The centennial year, SF Opera General Director Matthew Shilvock told SFCV, “makes us appreciate what this company means to the community, the sense of longevity and loyalty. In November 2020, before the vaccine, we had no sense of what may be possible, but with the support of the board and the whole company, we carried on. As [former General Director] David [Gockley] said, it’s a monumental task to honor all that went on before and stepping up to the future.”

Shilvock’s administration and Music Director Eun Sun Kim have announced an exceptionally rich season to mark the centennial, with two co-commissioned premieres, the revival of two grand operas that had their U.S. premieres in the War Memorial, and new productions.

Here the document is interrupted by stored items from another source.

Data on one enzyme class from the literature (BRENDA)
Reaction: dolichyl phosphate + H2O = dolichol + phosphate
Natural substrates and products in Rattus norvegicus: enzyme of the dolichol pathway, involved in the biosynthesis of glycoproteins of the asparagine type [Idoyaga-Vargas 1980]
Substrates and products in Rattus norvegicus: dolichyl phosphate + H2O -> dolichol + phosphate [Idoyaga-Vargas 1980, Rip 1981, Keller 1986, Boscoboinik 1984, Rip 1983, Belocopitow 1982, Rupar 1982, Bhat 1991]; (R)-dolichyl 19-phosphate + H2O -> dolichol + phosphate [Keller 1986]; (R,S)-dolichyl 11-phosphate + H2O -> dolichol + phosphate [Keller 1986]; (S)-dolichyl 19-phosphate + H2O -> dolichol + phosphate [Keller 1986]; alpha-trans-polyprenyl 19-phosphate + H2O -> alpha-trans-polyprenol + phosphate [Keller 1986]; cis-polyprenyl 19-phosphate + H2O -> cis-polyprenol + phosphate [Keller 1986]; dihydrosolanesyl phosphate + H2O -> dihydrosolanesol + phosphate [Keller 1986]; solanesyl phosphate + H2O -> solanesol + phosphate [Keller 1986]
Metals and ions in Rattus norvegicus: Mg2+ (no requirement) [Rip 1981]
Activators (+) in Rattus norvegicus: EDTA (enhances activity) [Idoyaga-Vargas 1980]; ADP (activates) [Boscoboinik 1984]; AMP (activates) [Boscoboinik 1984]; ATP (activates) [Boscoboinik 1984]; EDTA (activates) [Boscoboinik 1984]; glucose 1-phosphate (activates) [Boscoboinik 1984]; glucose 6-phosphate (activates) [Boscoboinik 1984]; phosphatidylcholine (activates) [Boscoboinik 1984]; phosphatidylethanolamine (activates) [Boscoboinik 1984]; sphingomyelin (activates) [Boscoboinik 1984]
Inhibitors (-) in Rattus norvegicus: lysophosphatidic acid [Rip 1981]; NaCl (100 mM, 37% inhibition) [Rip 1981]; NaF (14% inhibition at 2.5 mM, 65% inhibition at 25 mM) [Rip 1981]; phosphate (5 mM) [Rip 1981]; phosphatidic acid [Rip 1981]; dolichyl 11-phosphate (hydrolysis of solanesyl phosphate) [Keller 1986]; dolichyl 19-phosphate (hydrolysis of solanesyl phosphate) [Keller 1986]; farnesyl phosphate (hydrolysis of solanesyl phosphate) [Keller 1986]; polyprenyl 12-phosphate (hydrolysis of solanesyl phosphate) [Keller 1986]; polyprenyl 7-phosphate (hydrolysis of solanesyl phosphate) [Keller 1986]; solanesyl phosphate (hydrolysis of solanesyl phosphate) [Keller 1986]; NaF (slight inhibition) [Boscoboinik 1984]; phosphate [Boscoboinik 1984, Belocopitow 1982]; phosphatidic acid (0.00006 mg, 50% inhibition) [Boscoboinik 1984]; phosphatidylinositol [Boscoboinik 1984]; Ca2+ (16 mM CaCl2, 24% loss of activity) [Belocopitow 1982]; CoCl2 (16 mM, 31% inhibition) [Belocopitow 1982]; diphosphate [Belocopitow 1982]; dolichol [Belocopitow 1982]; Mn2+ (16 mM MnCl2, 35% inhibition) [Belocopitow 1982]; phosphatidylcholine [Belocopitow 1982]; phosphatidylethanolamine [Belocopitow 1982]
Ki in Rattus norvegicus: 0.00006 mM for phosphatidic acid [Boscoboinik 1984]
KM in Rattus norvegicus: 0.02 mM for dolichyl phosphate [Rip 1981]; 0.15 mM for dolichyl phosphate [Belocopitow 1982]
Localisation in Rattus norvegicus: intracellular (perikaryon) [Idoyaga-Vargas 1980]; plasma membrane [Idoyaga-Vargas 1980, Boscoboinik 1984]; plasma membrane (plasma membrane) [Rip 1981, Rupar 1982]; microsome (membrane) [Keller 1986]; microsome [Boscoboinik 1984, Belocopitow 1982, Rupar 1982]; microsome (highest activity in Golgi vesicles. Activity in smooth endoplasmic reticulum is 42% of that in Golgi membranes, activity in the rough endoplasmic reticulum is 11% of that in the Golgi membranes) [Rip 1983]; cytosol [Rupar 1982]; nucleus [Rupar 1982]
Source tissue in Rattus norvegicus: liver [Rip 1981, Keller 1986, Boscoboinik 1984, Rip 1983, Belocopitow 1982, Rupar 1982]; brain (embryonic brain cells, the enzyme is present at relatively low levels for the first 9 days in culture, but it increases steadily between days 9 and 30) [Bhat 1991]
Molecular weight in Rattus norvegicus: 300000 Da (gel filtration, sucrose density gradient centrifugation) [Boscoboinik 1984]
pH optimum in Rattus norvegicus: 6-7 [Rip 1981]
pH range in Rattus norvegicus: 5-9 (about 30% of maximal activity at pH 5 and 9) [Rip 1981]
Temperature optimum in Rattus norvegicus: 30 °C (dolichyl phosphate solution) [Boscoboinik 1984]; 37 °C (dolichyl phosphate particles) [Boscoboinik 1984]
Storage in Rattus norvegicus: -20°C, 24 h, 35% loss of activity [Boscoboinik 1984]
Natural substrates and products in Tetrahymena pyriformis: the enzyme is required for the regulation of the level of dolichyl phosphate and thus the rate of glycoprotein synthesis [Adrian 1979]
Substrates and products in Tetrahymena pyriformis: dolichyl phosphate + H2O -> dolichol + phosphate [Adrian 1979, Adrian 1981]; p-nitrophenyl phosphate + H2O -> p-nitrophenol + phosphate [Adrian 1979]
Metals and ions in Tetrahymena pyriformis: Mg2+ (hydrolysis of dolichyl phosphate requires Mg2+) [Adrian 1979]; Mg2+ (strong stimulation) [Adrian 1981]
Inhibitors (-) in Tetrahymena pyriformis: ethoxy formic anhydride (10 mM, 67% inhibition of dolichyl phosphate hydrolysis, no inhibition of p-nitrophenyl phosphate cleavage) [Adrian 1979]; Tartrate (inhibits hydrolysis of p-nitrophenyl phosphate, no inhibition of the hydrolysis of dolichyl phosphate) [Adrian 1979]; vanadium oxide (inhibits hydrolysis of p-nitrophenyl phosphate and dolichyl phosphate) [Adrian 1979]; Ca2+ [Adrian 1981]; F- [Adrian 1981]; Mn2+ (5 mM, strong inhibition) [Adrian 1981]; phosphate (0.18 M, 68.5% inhibition) [Adrian 1981]; phosphatidylcholine [Adrian 1981]; Vanadium oxide sulfate [Adrian 1981]
Localisation in Tetrahymena pyriformis: mitochondrial membrane (loosely bound to mitochondrial membranes) [Adrian 1981]; mitochondrion (loosely bound to membrane) [Adrian 1981]; enzyme in the exponential growth phase contains more of this enzymic activity than cells in stationary or lag phase [Adrian 1981]
Molecular weight in Tetrahymena pyriformis: 63000 Da (and a second enzyme form of 500000 Da, gel filtration) [Adrian 1981]; 500000 Da (and a second enzyme form of 63000 Da, gel filtration) [Adrian 1981]
pH optimum in Tetrahymena pyriformis: 5-6 [Adrian 1979]
Temperature optimum in Tetrahymena pyriformis: 40 °C (reaction rate increases up to) [Adrian 1979]
Thermal stability in Tetrahymena pyriformis: 50 °C (10 min, 75% loss of activity) [Adrian 1979]; 60 °C (10 min, complete loss of activity) [Adrian 1979]
Storage in Tetrahymena pyriformis: -20°C, stable for several months [Adrian 1979]
Substrates and products in Sus scrofa: dolichyl phosphate + H2O -> dolichol + phosphate (S and R-dolichyl phosphate) [Scher 1985]; C95-dolichyl phosphate + H2O -> ? [Frank 1998]; citronellyl-phosphate + H2O -> citronelol + phosphate [Frank 1998]; dioleoylphosphatidic acid + H2O -> 1,2-dioleoylglycerol + phosphate [Frank 1998]; dolichyl phosphate + H2O -> dolichol + phosphate (C95-dolichyl phosphate, C100-dolichyl phosphate, C90-dolichyl phosphate, C55-dolichyl phosphate) [Frank 1998]
Metals and ions in Sus scrofa: Mg2+ (Mg2+-independent) [Frank 1998]
Inhibitors (-) in Sus scrofa: Co2+ [Frank 1998]; diethyldicarbonate [Frank 1998]; F- [Frank 1998]; Mn2+ [Frank 1998]; NEM [Frank 1998]; orthovanadate [Frank 1998]; Phenylglyoxal [Frank 1998]; Zn2+ [Frank 1998]
KM in Sus scrofa: 0.12 mM for dolichyl phosphate (enzyme from grey matter of prenatal subjects) [Scher 1985]; 0.13 mM for dolichyl phosphate (enzyme from grey matter of adults) [Scher 1985]; 0.045 mM for C95-dolichyl phosphate [Frank 1998]
Specific activity in Sus scrofa: 2.59 µmol/min/mg [Frank 1998]
Localisation in Sus scrofa: microsome [Scher 1985, Frank 1998]
Source tissue in Sus scrofa: brain (white glial-enriched matter and grey neuronal-enriched matter) [Scher 1985]; brain [Frank 1998]
Subunits in Sus scrofa: x * 33000, SDS-PAGE [Frank 1998]
Molecular weight in Sus scrofa: 33000 Da (x * 33000, SDS-PAGE) [Frank 1998]
pH optimum in Sus scrofa: 7 [Frank 1998]
Substrates and products in Bos taurus: dolichyl phosphate + H2O -> dolichol + phosphate [Sumbilla 1988, Burton 1981, Frank 1998]
Activators (+) in Bos taurus: EDTA (slight stimulation) [Sumbilla 1988]
Inhibitors (-) in Bos taurus: F- (10 mM, 99% inhibition) [Sumbilla 1988]; Mn2+ (10 mM, 57% inhibition) [Sumbilla 1988, Burton 1981]; phosphate (10 mM, 75% inhibition) [Sumbilla 1988]; retinyl monophosphate [Sumbilla 1988, Burton 1981]; Ca2+ (CaCl2) [Burton 1981]; MgCl2 (weak inhibition) [Burton 1981]; NaF (10 mM, 82% loss of activity) [Burton 1981]; F- [Frank 1998]; Mn2+ [Frank 1998]
KM in Bos taurus: 0.2 mM for dolichyl phosphate [Sumbilla 1988, Burton 1981]
Localisation in Bos taurus: microsome [Sumbilla 1988, Frank 1998]; plasma membrane (plasma membrane) [Sumbilla 1988]; plasma membrane (synaptic) [Sumbilla 1988]; plasma membrane [Burton 1981]
Source tissue in Bos taurus: myelin [Sumbilla 1988]; brain [Burton 1981, Frank 1998]
pH optimum in Bos taurus: 6.5-7.5 [Sumbilla 1988]
pH range in Bos taurus: 5-9 (pH 5: about 35% of maximal activity, pH 9: about 50% of maximal activity) [Burton 1981]
Thermal stability in Bos taurus: 60 °C (3 min, 2% loss of activity) [Burton 1981]
Natural substrates and products in Glycine max: the enzyme regulates the dolichyl phosphate levels together with the dolichol kinase by interconversion of dolichyl phosphate and dolichol [Ravi 1986]
Substrates and products in Glycine max: dolichyl phosphate + H2O -> dolichol + phosphate [Ravi 1986, Ravi 1983]; phytanyl phosphate + H2O -> phytanol + phosphate [Ravi 1986]
Activators (+) in Glycine max: EDTA (enhances activity) [Ravi 1983]; phosphatidylcholine (0.1 mM, slight stimulation) [Ravi 1983]; phosphatidylethanolamine (0.1 mM, slight stimulation) [Ravi 1983]
Inhibitors (-) in Glycine max: lysophosphatidic acid (0.1 mM or 1 mM) [Ravi 1983]; phosphatidic acid (0.1 mM or 1 mM, competitive) [Ravi 1983]; phosphatidylcholine (1 mM) [Ravi 1983]; phosphatidylethanolamine (1 mM) [Ravi 1983]
KM in Glycine max: 0.005 mM for dolichyl phosphate [Ravi 1983]
Localisation in Glycine max: microsome (rough and smooth endoplasmic reticulum and Golgi) [Ravi 1986]; microsome [Ravi 1983]
Source tissue in Glycine max: seedling [Ravi 1986]; cotyledon [Ravi 1983]
pH optimum in Glycine max: 5-10 (pH 5: about 35% of maximal activity, pH 10.0: about 85% of maximal activity) [Ravi 1983]; 7-9 [Ravi 1983]
Substrates and products in Homo sapiens: dolichyl phosphate + H2O -> dolichol + phosphate [Wedgwood 1980]
Inhibitors (-) in Homo sapiens: phosphate [Wedgwood 1980]
KM in Homo sapiens: 0.2 mM for dolichyl phosphate (in presence of Triton X-100) [Wedgwood 1980]
Localisation in Homo sapiens: plasma membrane [Wedgwood 1980]
Source tissue in Homo sapiens: lymphocyte [Wedgwood 1980]
pH optimum in Homo sapiens: 6.5 [Wedgwood 1980]
pH range in Homo sapiens: 5-8 (50% of maximal activity at pH 5 and at pH 8) [Wedgwood 1980]
Natural substrates and products in Tetrahymena pyriformis WH14: the enzyme is required for the regulation of the level of dolichyl phosphate and thus the rate of glycoprotein synthesis [Adrian 1979]
Substrates and products in Tetrahymena pyriformis WH14: dolichyl phosphate + H2O -> dolichol + phosphate [Adrian 1979]; p-nitrophenyl phosphate + H2O -> p-nitrophenol + phosphate [Adrian 1979]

John Adams and Eun Sun Kim
Composer John Adams and San Francisco Opera Music Director Eun Sun Kim at an Antony and Cleopatra orchestra reading, December 2021 | Credit: Kristen Loken

Berkeley composer John Adams, 74, whose San Francisco Opera and Symphony history goes back nearly half a century, has been commissioned by SF Opera and two other companies for the September 2022 world premiere of Antony and Cleopatra, described in the company’s successful application for an NEA grant:

“As a co-commission with Gran Teatre del Liceu (Barcelona, Spain) and Teatro Massimo (Palermo, Sicily), the libretto for Antony and Cleopatra uses Shakespeare’s tragedy with supplementary passages from Plutarch, Virgil and other classical texts.

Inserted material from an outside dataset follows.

Proposed regulatory pathway of gma-miR172a involved in the flowering time control
Over-Expression of GmGIa-Regulated Soybean miR172a Confers Early Flowering in Transgenic Arabidopsis thaliana. Tao Wang, et al. Int J Mol Sci. 2016 May;17(5):645. PMC4881471, F8

Proposed regulatory pathway of gma-miR172a involved in the flowering time control. Arrows represented the up-regulation expression of the gene; T-shaped represented the down-regulation expression of the gene.

Possible Homo sapiens genes, matched automatically to the figure's text: JUND, JUNB, FOS, JUN, FOSL1, FOSB, FOSL2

“The creative team will include conductor Eun Sun Kim, director Elkhanah Pulitzer, Tony Award-winning MacArthur Fellow set designer Mimi Lien, Tony Award-winning costume designer Constance Hoffman, and a cast to include American soprano Julia Bullock, Canadian bass-baritone Gerald Finley, and American tenor Paul Appleby. Performances will benefit audience members in the San Francisco Bay Area, including students from local schools and colleges.”

Julia Bullock
Julia Bullock sings the role of Cleopatra | Credit: Allison Michael Orenstein

The other premiere is El último sueño de Frida y Diego (The last dream of Frida and Diego) by Bay Area composer Gabriela Lena Frank and Pulitzer Prize-winning playwright Nilo Cruz, exploring the lives and love of Frida Kahlo and Diego Rivera.

Co-commissioned by SF Opera, San Diego Opera, Fort Worth Opera, and DePauw University, El último sueño de Frida y Diego will have its world premiere with San Diego Opera in October, 2022 before arriving to the War Memorial Opera in June 2023.

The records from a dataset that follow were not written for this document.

Pathway figure: Structural features and signaling pathways of key CLRs in immune responses
Paper: C-Type lectin receptors as key modulators of intestinal inflammation: insights into IBD pathogenesis and therapy. Yinghua Du, et al. FEMS Microbiol Lett. 2026;373(NA). PMC13130397, F1
Candidate Homo sapiens genes, from OCR of the figure and alias matching: SYK, SAP130, CARD9, MALT1, BCL10, NLRP3, IL1B

Caption: Structural features and signaling pathways of key CLRs in immune responses. Dectin-1, recognizes β-glucans from fungi (e.g. Candida albicans, Aspergillus fumigatus) and certain bacteria. Upon ligand binding, Dectin-1 clusters and activates Syk kinase via its ITAM-like motif. Syk phosphorylates CARD9, leading to the recruitment of BCL10 and MALT1, forming the complex, which activates the canonical NF-κB pathway. Additionally, Dectin-1 can trigger the non-canonical NF-κB pathway through Raf-1-MAPK signaling, promoting pro-inflammatory cytokine production (e.g. TNF-α, IL-1β, IL-6). Mincle, recognizes glycolipids such as trehalose-6,6’-dimycolate (TDM, cord factor) from Mycobacterium tuberculosis and SAP130 from damaged cells. Ligand engagement induces Mincle dimerization and recruitment of the FcRγ adaptor, which contains ITAM motifs. FcRγ-associated Syk becomes activated, leading to CARD9-BCL10-MALT1 complex formation and canonical NF-κB activation, resulting in pro-inflammatory cytokine secretion and enhanced antimicrobial responses. Dectin-3 recognizes α-mannans from fungi (e.g. Malassezia, Candida tropicalis). Similar to Mincle, Dectin-3 pairs with FcRγ, and ligand binding activates Syk, initiating the CARD9-BCL10-MALT1 cascade and NF-κB-dependent inflammatory responses, including cytokine production. CD206 contains eight CTLDs and an FNII domain. It recognizes mannose-, fucose-, and N-acetylglucosamine-containing glycans on pathogens (e.g. fungi, mycobacteria) and apoptotic cells. Unlike Syk-coupled CLRs, MR primarily mediates endocytosis and antigen presentation rather than direct Syk/NF-κB activation
Curated chemical-gene interactions, Comparative Toxicogenomics Database
Organism: Homo sapiens

The compound results in decreased methylation of gene:
- CDKN2A (PMID 17616700)

The compound results in increased expression of:
- CDKN2A (PMID 17616700)

The compound results in decreased expression of protein:
- DNMT1 (PMID 17616700)

Effects on cell and tissue processes:
- the compound analog results in decreased DNA methylation, in Urinary Bladder, Cell Line, Tumor (PMID 17616700)
- the compound results in decreased DNA methylation, in Urinary Bladder, Cell Line, Tumor (PMID 17616700)
- the compound results in decreased DNA methylation, in Colon, Cell Line, Tumor (PMID 17616700)

Compound: S110 compound (MeSH C551539)
A KEGG ortholog group

Functional classification:
* KEGG Orthology (KO) > Brite Hierarchies > Protein families: genetic information processing > Transcription factors
* Transcription factors > Prokaryotic type > Helix-turn-helix > XRE family

Name of this ortholog: XRE family transcriptional regulator, master regulator for biofilm formation
KEGG ortholog K19449
Symbol: sinR

Genes in model organisms:
* Bacillus subtilis subsp. subtilis 168: sinR

Cross-references:
* COG: COG1396

References:
* Kearns DB et al. A master regulator for biofilm formation by Bacillus subtilis. Mol Microbiol 55:739-49 (2005) PMID:15661000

The composer says “Frida Kahlo has been a hero since my girlhood. Before I could read, I found her in the pages of an art book in my mother’s home library, the only woman in a multivolume set of ‘great artists.’

“My mother pointed out how Frida was small, brown and creative like us; moreover, of thick brow, disabled, and a daughter of both Europe and Latin America like me. Images in her paintings danced in my dreams for years. Now with my first opera with librettist Nilo Cruz, it has been a privilege to lose myself in this fantastical story exploring Frida’s tumultuous love affair, even beyond life itself, with Mexican painter Diego Rivera, against the vibrant backdrop of the Day of the Dead.” 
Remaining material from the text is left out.